Less than at purchase in some ways, more in others. The company now has a track record, so expect to provide filed accounts or an accountant's reference, up-to-date tenancy agreements, and twelve months' conduct on the existing limited company mortgage. Companies House must still show a clean picture: property SIC codes, confirmation statements filed, no unexplained charges on the register. Directors repeat the personal side, credit consent, identification, and fresh personal guarantees for the new lender, often with independent legal advice. Where the structure has changed since the original loan, a new shareholder, a holding company inserted above the SPV, flag it early: structural changes mid-application are the single most common cause of company remortgage delay.
Lender appetite
Who competes hardest for company remortgage business?

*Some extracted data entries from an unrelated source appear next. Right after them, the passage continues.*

Phospholipid metabolism in Brucella pseudogrignonensis

Class: Lipid metabolism. Proteins placed by automatic annotation (unreviewed entries).

Member: acyl phosphate:glycerol-3-phosphate acyltransferase (EC 2.3.1.275). Genes: plsY (CEV34_5580, A0A256FZR8)
  an acyl phosphate + sn-glycerol 3-phosphate = a 1-acyl-sn-glycero-3-phosphate + phosphate [RHEA:34075]
Member: phosphate acyltransferase (EC 2.3.1.274). Genes: plsX (CEV34_2626, A0A256GFJ9)
  a fatty acyl-[ACP] + phosphate = an acyl phosphate + holo-[ACP] [RHEA:42292]
Phospholipid metabolism in Mycobacterium nebraskense

Class: Lipid metabolism. Proteins placed by automatic annotation (unreviewed entries).

Other members. Genes: AWC17_21165 (A0A0F5NBS2), AWC17_18900 (A0A0F5NDA2)
Phospholipid metabolism in Mycoplasma putrefaciens KS1

Class: Lipid metabolism. Proteins placed by automatic annotation (unreviewed entries).

Member: acyl phosphate:glycerol-3-phosphate acyltransferase (EC 2.3.1.275). Genes: plsY (MPUT_0449, A0A7U3ZSR2)
  an acyl phosphate + sn-glycerol 3-phosphate = a 1-acyl-sn-glycero-3-phosphate + phosphate [RHEA:34075]
Member: phosphate acyltransferase (EC 2.3.1.274). Genes: plsX (MPUT_0222, A0A7U3ZSD0)
  a fatty acyl-[ACP] + phosphate = an acyl phosphate + holo-[ACP] [RHEA:42292]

The specialist company lenders, Paragon, Kent Reliance, Fleet Mortgages, Foundation Home Loans, treat remortgages as core volume and frequently sweeten them with free valuations or contribution to legals. The challenger names, Aldermore and Shawbrook, price keenly for portfolio-scale refinances and restructures. And the intermediary-only ranges never reach the open market at all, so a company comparing only the offers it can find directly is comparing a fraction of its real options. Remortgage pricing also responds to loan size: at portfolio scale, terms are often negotiated rather than taken from the rate card.
New to the structure entirely? Start at the limited company buy-to-let hub or the SPV mortgages explainer. Refinancing four or more properties belongs on the limited company portfolio mortgages page, current pricing context on limited company mortgage rates, and every one of our 244 town pages shows the local rent and value picture a re-stress would use.

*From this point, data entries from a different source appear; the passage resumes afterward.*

Organism: Paramormyrops kingsleyae. Proteins placed by automatic annotation (unreviewed entries).

Member: phosphatidate phosphatase (EC 3.1.3.4); diacylglycerol diphosphate phosphatase (EC 3.6.1.75); 2-lysophosphatidate phosphatase (EC 3.1.3.106). Genes: ENSPKIG00000020958.1 (A0A3B3QCR1)
  a 1,2-diacyl-sn-glycero-3-phosphate + H2O = a 1,2-diacyl-sn-glycerol + phosphate [RHEA:27429]
  sphing-4-enine 1-phosphate + H2O = sphing-4-enine + phosphate [RHEA:27518]
  an N-acylsphing-4-enine 1-phosphate + H2O = an N-acylsphing-4-enine + phosphate [RHEA:33743]
  1,2-di-(9Z-octadecenoyl)-sn-glycero-3-phosphate + H2O = 1,2-di-(9Z-octadecenoyl)-sn-glycerol + phosphate [RHEA:43244]
  (9Z)-octadecenoyl-sn-glycero-3-phosphate + H2O = (9Z-octadecenoyl)-glycerol + phosphate [RHEA:50884]
  a monoacyl-sn-glycero-3-phosphate + H2O = a monoacylglycerol + phosphate [RHEA:46736]
  1,2-dihexadecanoyl-sn-glycero-3-phosphate + H2O = 1,2-dihexadecanoyl-sn-glycerol + phosphate [RHEA:43236]
  N-(octanoyl)-sphing-4-enine-1-phosphate + H2O = N-octanoylsphing-4-enine + phosphate [RHEA:62040]
  N-(9Z-octadecenoyl)-ethanolamine phosphate + H2O = N-(9Z-octadecenoyl) ethanolamine + phosphate [RHEA:62160]
  1-(9Z-octadecenoyl)-sn-glycero-3-phosphate + H2O = 1-(9Z-octadecenoyl)-sn-glycerol + phosphate [RHEA:39835]
  a 1,2-diacyl-sn-glycerol 3-diphosphate + H2O = a 1,2-diacyl-sn-glycero-3-phosphate + phosphate + H(+) [RHEA:27449]
  a 1-acyl-sn-glycero-3-phosphate + H2O = a 1-acyl-sn-glycerol + phosphate [RHEA:33155]
  1-hexadecanoyl-2-(9Z-octadecenoyl)-sn-glycero-3-phosphate + H2O = 1-hexadecanoyl-2-(9Z-octadecenoyl)-sn-glycerol + phosphate [RHEA:41255]
Member: phosphatidate phosphatase (EC 3.1.3.4); diacylglycerol diphosphate phosphatase (EC 3.6.1.75); 2-lysophosphatidate phosphatase (EC 3.1.3.106). Genes: ENSPKIG00000018785.1 (A0A3B3R008)
  a 1,2-diacyl-sn-glycero-3-phosphate + H2O = a 1,2-diacyl-sn-glycerol + phosphate [RHEA:27429]
  sphing-4-enine 1-phosphate + H2O = sphing-4-enine + phosphate [RHEA:27518]
  N-(octanoyl)-sphing-4-enine-1-phosphate + H2O = N-octanoylsphing-4-enine + phosphate [RHEA:62040]
  1,2-dihexadecanoyl-sn-glycero-3-phosphate + H2O = 1,2-dihexadecanoyl-sn-glycerol + phosphate [RHEA:43236]
  (9Z)-octadecenoyl-sn-glycero-3-phosphate + H2O = (9Z-octadecenoyl)-glycerol + phosphate [RHEA:50884]
  an N-acylsphing-4-enine 1-phosphate + H2O = an N-acylsphing-4-enine + phosphate [RHEA:33743]
  1,2-di-(9Z-octadecenoyl)-sn-glycero-3-phosphate + H2O = 1,2-di-(9Z-octadecenoyl)-sn-glycerol + phosphate [RHEA:43244]
  a monoacyl-sn-glycero-3-phosphate + H2O = a monoacylglycerol + phosphate [RHEA:46736]
  N-(9Z-octadecenoyl)-ethanolamine phosphate + H2O = N-(9Z-octadecenoyl) ethanolamine + phosphate [RHEA:62160]
  1-(9Z-octadecenoyl)-sn-glycero-3-phosphate + H2O = 1-(9Z-octadecenoyl)-sn-glycerol + phosphate [RHEA:39835]
  a 1,2-diacyl-sn-glycerol 3-diphosphate + H2O = a 1,2-diacyl-sn-glycero-3-phosphate + phosphate + H(+) [RHEA:27449]
  a 1-acyl-sn-glycero-3-phosphate + H2O = a 1-acyl-sn-glycerol + phosphate [RHEA:33155]
  1-hexadecanoyl-2-(9Z-octadecenoyl)-sn-glycero-3-phosphate + H2O = 1-hexadecanoyl-2-(9Z-octadecenoyl)-sn-glycerol + phosphate [RHEA:41255]
Member: phosphatidate phosphatase (EC 3.1.3.4); diacylglycerol diphosphate phosphatase (EC 3.6.1.75); 2-lysophosphatidate phosphatase (EC 3.1.3.106). Genes: ENSPKIG00000020958.1 (A0A3B3QBH0)
  a 1,2-diacyl-sn-glycero-3-phosphate + H2O = a 1,2-diacyl-sn-glycerol + phosphate [RHEA:27429]
  1,2-dihexadecanoyl-sn-glycero-3-phosphate + H2O = 1,2-dihexadecanoyl-sn-glycerol + phosphate [RHEA:43236]
  N-(9Z-octadecenoyl)-ethanolamine phosphate + H2O = N-(9Z-octadecenoyl) ethanolamine + phosphate [RHEA:62160]
  (9Z)-octadecenoyl-sn-glycero-3-phosphate + H2O = (9Z-octadecenoyl)-glycerol + phosphate [RHEA:50884]
  1,2-di-(9Z-octadecenoyl)-sn-glycero-3-phosphate + H2O = 1,2-di-(9Z-octadecenoyl)-sn-glycerol + phosphate [RHEA:43244]
  an N-acylsphing-4-enine 1-phosphate + H2O = an N-acylsphing-4-enine + phosphate [RHEA:33743]
  N-(octanoyl)-sphing-4-enine-1-phosphate + H2O = N-octanoylsphing-4-enine + phosphate [RHEA:62040]
  sphing-4-enine 1-phosphate + H2O = sphing-4-enine + phosphate [RHEA:27518]
  a monoacyl-sn-glycero-3-phosphate + H2O = a monoacylglycerol + phosphate [RHEA:46736]
  a 1,2-diacyl-sn-glycerol 3-diphosphate + H2O = a 1,2-diacyl-sn-glycero-3-phosphate + phosphate + H(+) [RHEA:27449]
  1-(9Z-octadecenoyl)-sn-glycero-3-phosphate + H2O = 1-(9Z-octadecenoyl)-sn-glycerol + phosphate [RHEA:39835]
  1-hexadecanoyl-2-(9Z-octadecenoyl)-sn-glycero-3-phosphate + H2O = 1-hexadecanoyl-2-(9Z-octadecenoyl)-sn-glycerol + phosphate [RHEA:41255]
  a 1-acyl-sn-glycero-3-phosphate + H2O = a 1-acyl-sn-glycerol + phosphate [RHEA:33155]
Member: phosphatidate phosphatase (EC 3.1.3.4); diacylglycerol diphosphate phosphatase (EC 3.6.1.75); 2-lysophosphatidate phosphatase (EC 3.1.3.106). Genes: ENSPKIG00000020958.1 (A0A3B3QCI3)
  a 1,2-diacyl-sn-glycero-3-phosphate + H2O = a 1,2-diacyl-sn-glycerol + phosphate [RHEA:27429]
  (9Z)-octadecenoyl-sn-glycero-3-phosphate + H2O = (9Z-octadecenoyl)-glycerol + phosphate [RHEA:50884]
  1,2-dihexadecanoyl-sn-glycero-3-phosphate + H2O = 1,2-dihexadecanoyl-sn-glycerol + phosphate [RHEA:43236]
  a monoacyl-sn-glycero-3-phosphate + H2O = a monoacylglycerol + phosphate [RHEA:46736]
  1,2-di-(9Z-octadecenoyl)-sn-glycero-3-phosphate + H2O = 1,2-di-(9Z-octadecenoyl)-sn-glycerol + phosphate [RHEA:43244]
  an N-acylsphing-4-enine 1-phosphate + H2O = an N-acylsphing-4-enine + phosphate [RHEA:33743]
  N-(9Z-octadecenoyl)-ethanolamine phosphate + H2O = N-(9Z-octadecenoyl) ethanolamine + phosphate [RHEA:62160]
  N-(octanoyl)-sphing-4-enine-1-phosphate + H2O = N-octanoylsphing-4-enine + phosphate [RHEA:62040]
  sphing-4-enine 1-phosphate + H2O = sphing-4-enine + phosphate [RHEA:27518]
  a 1,2-diacyl-sn-glycerol 3-diphosphate + H2O = a 1,2-diacyl-sn-glycero-3-phosphate + phosphate + H(+) [RHEA:27449]
  1-(9Z-octadecenoyl)-sn-glycero-3-phosphate + H2O = 1-(9Z-octadecenoyl)-sn-glycerol + phosphate [RHEA:39835]
  a 1-acyl-sn-glycero-3-phosphate + H2O = a 1-acyl-sn-glycerol + phosphate [RHEA:33155]
  1-hexadecanoyl-2-(9Z-octadecenoyl)-sn-glycero-3-phosphate + H2O = 1-hexadecanoyl-2-(9Z-octadecenoyl)-sn-glycerol + phosphate [RHEA:41255]
Member: phosphatidate phosphatase (EC 3.1.3.4); diacylglycerol diphosphate phosphatase (EC 3.6.1.75); 2-lysophosphatidate phosphatase (EC 3.1.3.106). Genes: ENSPKIG00000020958.1 (A0A3B3QBF2)
  a 1,2-diacyl-sn-glycero-3-phosphate + H2O = a 1,2-diacyl-sn-glycerol + phosphate [RHEA:27429]
  N-(octanoyl)-sphing-4-enine-1-phosphate + H2O = N-octanoylsphing-4-enine + phosphate [RHEA:62040]
  sphing-4-enine 1-phosphate + H2O = sphing-4-enine + phosphate [RHEA:27518]
  a monoacyl-sn-glycero-3-phosphate + H2O = a monoacylglycerol + phosphate [RHEA:46736]
  (9Z)-octadecenoyl-sn-glycero-3-phosphate + H2O = (9Z-octadecenoyl)-glycerol + phosphate [RHEA:50884]
  1,2-dihexadecanoyl-sn-glycero-3-phosphate + H2O = 1,2-dihexadecanoyl-sn-glycerol + phosphate [RHEA:43236]
  N-(9Z-octadecenoyl)-ethanolamine phosphate + H2O = N-(9Z-octadecenoyl) ethanolamine + phosphate [RHEA:62160]
  1,2-di-(9Z-octadecenoyl)-sn-glycero-3-phosphate + H2O = 1,2-di-(9Z-octadecenoyl)-sn-glycerol + phosphate [RHEA:43244]
  an N-acylsphing-4-enine 1-phosphate + H2O = an N-acylsphing-4-enine + phosphate [RHEA:33743]
  1-(9Z-octadecenoyl)-sn-glycero-3-phosphate + H2O = 1-(9Z-octadecenoyl)-sn-glycerol + phosphate [RHEA:39835]
  a 1,2-diacyl-sn-glycerol 3-diphosphate + H2O = a 1,2-diacyl-sn-glycero-3-phosphate + phosphate + H(+) [RHEA:27449]
  1-hexadecanoyl-2-(9Z-octadecenoyl)-sn-glycero-3-phosphate + H2O = 1-hexadecanoyl-2-(9Z-octadecenoyl)-sn-glycerol + phosphate [RHEA:41255]
  a 1-acyl-sn-glycero-3-phosphate + H2O = a 1-acyl-sn-glycerol + phosphate [RHEA:33155]
Member: phosphatidate phosphatase (EC 3.1.3.4); diacylglycerol diphosphate phosphatase (EC 3.6.1.75); 2-lysophosphatidate phosphatase (EC 3.1.3.106). Genes: ENSPKIG00000018785.1 (A0A3B3TH57)
  a 1,2-diacyl-sn-glycero-3-phosphate + H2O = a 1,2-diacyl-sn-glycerol + phosphate [RHEA:27429]
  N-(9Z-octadecenoyl)-ethanolamine phosphate + H2O = N-(9Z-octadecenoyl) ethanolamine + phosphate [RHEA:62160]
  1,2-di-(9Z-octadecenoyl)-sn-glycero-3-phosphate + H2O = 1,2-di-(9Z-octadecenoyl)-sn-glycerol + phosphate [RHEA:43244]
  1,2-dihexadecanoyl-sn-glycero-3-phosphate + H2O = 1,2-dihexadecanoyl-sn-glycerol + phosphate [RHEA:43236]
  a monoacyl-sn-glycero-3-phosphate + H2O = a monoacylglycerol + phosphate [RHEA:46736]
  N-(octanoyl)-sphing-4-enine-1-phosphate + H2O = N-octanoylsphing-4-enine + phosphate [RHEA:62040]
  sphing-4-enine 1-phosphate + H2O = sphing-4-enine + phosphate [RHEA:27518]
  an N-acylsphing-4-enine 1-phosphate + H2O = an N-acylsphing-4-enine + phosphate [RHEA:33743]
  (9Z)-octadecenoyl-sn-glycero-3-phosphate + H2O = (9Z-octadecenoyl)-glycerol + phosphate [RHEA:50884]
  1-(9Z-octadecenoyl)-sn-glycero-3-phosphate + H2O = 1-(9Z-octadecenoyl)-sn-glycerol + phosphate [RHEA:39835]
  a 1,2-diacyl-sn-glycerol 3-diphosphate + H2O = a 1,2-diacyl-sn-glycero-3-phosphate + phosphate + H(+) [RHEA:27449]
  1-hexadecanoyl-2-(9Z-octadecenoyl)-sn-glycero-3-phosphate + H2O = 1-hexadecanoyl-2-(9Z-octadecenoyl)-sn-glycerol + phosphate [RHEA:41255]
  a 1-acyl-sn-glycero-3-phosphate + H2O = a 1-acyl-sn-glycerol + phosphate [RHEA:33155]
Member: phosphatidate phosphatase (EC 3.1.3.4); diacylglycerol diphosphate phosphatase (EC 3.6.1.75); 2-lysophosphatidate phosphatase (EC 3.1.3.106). Genes: ENSPKIG00000020958.1 (A0A3B3QBI0)
  a 1,2-diacyl-sn-glycero-3-phosphate + H2O = a 1,2-diacyl-sn-glycerol + phosphate [RHEA:27429]
  N-(9Z-octadecenoyl)-ethanolamine phosphate + H2O = N-(9Z-octadecenoyl) ethanolamine + phosphate [RHEA:62160]
  (9Z)-octadecenoyl-sn-glycero-3-phosphate + H2O = (9Z-octadecenoyl)-glycerol + phosphate [RHEA:50884]
  sphing-4-enine 1-phosphate + H2O = sphing-4-enine + phosphate [RHEA:27518]
  an N-acylsphing-4-enine 1-phosphate + H2O = an N-acylsphing-4-enine + phosphate [RHEA:33743]
  1,2-di-(9Z-octadecenoyl)-sn-glycero-3-phosphate + H2O = 1,2-di-(9Z-octadecenoyl)-sn-glycerol + phosphate [RHEA:43244]
  N-(octanoyl)-sphing-4-enine-1-phosphate + H2O = N-octanoylsphing-4-enine + phosphate [RHEA:62040]
  a monoacyl-sn-glycero-3-phosphate + H2O = a monoacylglycerol + phosphate [RHEA:46736]
  1,2-dihexadecanoyl-sn-glycero-3-phosphate + H2O = 1,2-dihexadecanoyl-sn-glycerol + phosphate [RHEA:43236]
  1-(9Z-octadecenoyl)-sn-glycero-3-phosphate + H2O = 1-(9Z-octadecenoyl)-sn-glycerol + phosphate [RHEA:39835]
  a 1,2-diacyl-sn-glycerol 3-diphosphate + H2O = a 1,2-diacyl-sn-glycero-3-phosphate + phosphate + H(+) [RHEA:27449]
  a 1-acyl-sn-glycero-3-phosphate + H2O = a 1-acyl-sn-glycerol + phosphate [RHEA:33155]
  1-hexadecanoyl-2-(9Z-octadecenoyl)-sn-glycero-3-phosphate + H2O = 1-hexadecanoyl-2-(9Z-octadecenoyl)-sn-glycerol + phosphate [RHEA:41255]
Other members. Genes: ENSPKIG00000020226.1 (A0A3B3Q9F6), ENSPKIG00000021303.1 (A0A3B3QD19), ENSPKIG00000021649.1 (A0A3B3QGS7), ENSPKIG00000000494.1 (A0A3B3R238), ENSPKIG00000011415.1 (A0A3B3SJY5)

Pathway: phospholipid metabolism (lipid metabolism) in Paramormyrops kingsleyae.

Frequently asked questions
Can a limited company remortgage a buy-to-let property?
Yes, on the same basis it borrowed in the first place. The company applies to a new lender (or re-fixes with its current one), the rent is re-stressed at the 125% interest coverage ratio, the directors renew their personal guarantees, and the new loan redeems the old. Lenders treat a company remortgage as routine business; the company's filed accounts and its conduct on the existing limited company mortgage simply join the evidence pack.
Can the company borrow more than it owes when it remortgages?

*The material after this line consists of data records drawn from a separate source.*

Phospholipid metabolism in Helicobacter pylori G27

Class: Lipid metabolism. Proteins placed by automatic annotation (unreviewed entries).

Member: acyl phosphate:glycerol-3-phosphate acyltransferase (EC 2.3.1.275). Genes: plsY (HPG27_1433, B5Z9C7)
  an acyl phosphate + sn-glycerol 3-phosphate = a 1-acyl-sn-glycero-3-phosphate + phosphate [RHEA:34075]
Phospholipid metabolism in Janibacter alkaliphilus

Class: Lipid metabolism. Proteins placed by automatic annotation (unreviewed entries).

Other members. Genes: BJY28_002985 (A0A852X681), BJY28_002539 (A0A852X994)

Usually, if the figures support it. Capital raising up to 75% loan to value is standard, and because the new loan is stressed against today's rent rather than the rent at purchase, several years of rental growth often translate directly into extra borrowing capacity. Lenders ask what the raised funds are for; a deposit on the next rental property is the most common answer and one of the easiest to approve.
Can a remortgage repay my director's loan?
Often, yes. Most lenders accept capital raising to repay a documented director's loan, which puts your original deposit back in your pocket without income tax, since it is loan repayment rather than profit extraction. The loan needs to be visible in the company accounts, and a minority of lenders restrict the purpose, so we check appetite before choosing the lender rather than after.
When should the company start the remortgage process?
Around six months before the current deal ends. That window lets us secure a new offer early, most lenders honour an offer for three to six months, while keeping the option to re-shop if pricing improves before completion. Leaving it late usually means a stretch on the lender's reversion rate, which is typically the most expensive money in the whole cycle and worth actively avoiding.
What does a limited company remortgage cost?
Lender costs mirror a purchase: arrangement fee (often percentage-based on company products), valuation and legal work, though many remortgage products bundle free valuation and basic legals. There is no stamp duty land tax, because no property is changing hands. Our fee is contingent: 1% of loan on successful drawdown, lender proc fee first, client top-up only if proc < 1%.